Segment Start: Supplied records

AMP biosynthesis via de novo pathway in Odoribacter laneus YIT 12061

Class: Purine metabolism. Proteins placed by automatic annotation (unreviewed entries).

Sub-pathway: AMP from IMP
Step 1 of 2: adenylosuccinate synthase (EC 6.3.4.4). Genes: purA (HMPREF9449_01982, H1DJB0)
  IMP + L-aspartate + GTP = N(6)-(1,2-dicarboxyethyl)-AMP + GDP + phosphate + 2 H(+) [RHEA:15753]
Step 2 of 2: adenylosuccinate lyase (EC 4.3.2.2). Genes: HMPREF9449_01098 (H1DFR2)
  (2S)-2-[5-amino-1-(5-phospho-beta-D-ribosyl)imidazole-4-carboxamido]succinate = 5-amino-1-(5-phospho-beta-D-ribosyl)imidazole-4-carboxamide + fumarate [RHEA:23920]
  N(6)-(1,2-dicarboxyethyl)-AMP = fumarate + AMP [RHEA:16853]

Segment End: Supplied records
Segment Start: Supplied records

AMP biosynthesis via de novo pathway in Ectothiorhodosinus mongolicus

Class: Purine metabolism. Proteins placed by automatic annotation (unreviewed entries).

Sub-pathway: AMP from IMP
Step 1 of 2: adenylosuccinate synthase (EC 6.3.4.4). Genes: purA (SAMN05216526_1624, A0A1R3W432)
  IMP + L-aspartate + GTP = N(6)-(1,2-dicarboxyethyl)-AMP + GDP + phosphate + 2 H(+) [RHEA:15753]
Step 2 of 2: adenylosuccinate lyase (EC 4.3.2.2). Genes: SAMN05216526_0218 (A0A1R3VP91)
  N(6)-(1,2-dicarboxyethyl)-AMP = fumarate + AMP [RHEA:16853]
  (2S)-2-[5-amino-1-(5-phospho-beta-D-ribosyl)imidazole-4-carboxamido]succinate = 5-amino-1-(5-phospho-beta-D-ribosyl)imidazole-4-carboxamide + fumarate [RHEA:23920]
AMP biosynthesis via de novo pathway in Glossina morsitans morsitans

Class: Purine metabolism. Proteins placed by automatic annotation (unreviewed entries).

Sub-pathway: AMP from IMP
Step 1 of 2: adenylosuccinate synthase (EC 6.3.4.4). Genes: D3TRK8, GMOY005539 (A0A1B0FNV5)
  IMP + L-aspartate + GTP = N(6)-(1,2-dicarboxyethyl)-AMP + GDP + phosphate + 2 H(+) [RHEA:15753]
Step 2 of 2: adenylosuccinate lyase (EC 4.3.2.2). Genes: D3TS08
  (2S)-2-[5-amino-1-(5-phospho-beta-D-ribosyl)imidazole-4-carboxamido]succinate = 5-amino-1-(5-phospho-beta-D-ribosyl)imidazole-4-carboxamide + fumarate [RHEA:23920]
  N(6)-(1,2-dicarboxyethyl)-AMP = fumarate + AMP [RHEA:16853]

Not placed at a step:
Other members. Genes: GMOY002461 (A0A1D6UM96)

Segment End: Supplied records
Segment Start: Supplied records

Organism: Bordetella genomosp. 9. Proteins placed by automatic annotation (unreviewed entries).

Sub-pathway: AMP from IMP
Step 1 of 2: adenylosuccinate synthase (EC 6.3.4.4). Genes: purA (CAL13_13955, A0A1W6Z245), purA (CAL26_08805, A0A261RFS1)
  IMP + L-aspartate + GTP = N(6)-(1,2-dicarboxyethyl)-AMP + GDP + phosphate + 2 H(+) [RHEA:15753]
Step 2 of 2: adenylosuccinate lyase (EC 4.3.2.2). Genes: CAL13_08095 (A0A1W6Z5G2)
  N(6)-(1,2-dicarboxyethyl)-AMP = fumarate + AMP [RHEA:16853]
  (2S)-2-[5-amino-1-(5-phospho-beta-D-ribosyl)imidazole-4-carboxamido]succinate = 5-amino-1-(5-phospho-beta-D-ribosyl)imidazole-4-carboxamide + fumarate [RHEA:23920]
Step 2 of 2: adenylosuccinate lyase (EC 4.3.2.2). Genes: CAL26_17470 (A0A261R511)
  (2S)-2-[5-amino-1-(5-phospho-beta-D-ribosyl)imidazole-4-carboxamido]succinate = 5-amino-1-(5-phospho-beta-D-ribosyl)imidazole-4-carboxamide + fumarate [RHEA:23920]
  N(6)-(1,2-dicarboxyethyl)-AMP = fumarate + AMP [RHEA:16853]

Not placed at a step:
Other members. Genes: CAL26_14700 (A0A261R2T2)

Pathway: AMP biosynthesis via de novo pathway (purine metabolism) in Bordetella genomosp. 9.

Segment End: Supplied records

## Problem
Retype, exactly and in full, the lines above from the one containing "AMP biosynthesis via de novo pathway in Odoribacter" through the one containing "Genes: HMPREF9449_01098 (H1DFR2)".

## Response box
AMP biosynthesis via de novo pathway in Odoribacter laneus YIT 12061

Class: Purine metabolism. Proteins placed by automatic annotation (unreviewed entries).

Sub-pathway: AMP from IMP
Step 1 of 2: adenylosuccinate synthase (EC 6.3.4.4). Genes: purA (HMPREF9449_01982, H1DJB0)
  IMP + L-aspartate + GTP = N(6)-(1,2-dicarboxyethyl)-AMP + GDP + phosphate + 2 H(+) [RHEA:15753]
Step 2 of 2: adenylosuccinate lyase (EC 4.3.2.2). Genes: HMPREF9449_01098 (H1DFR2)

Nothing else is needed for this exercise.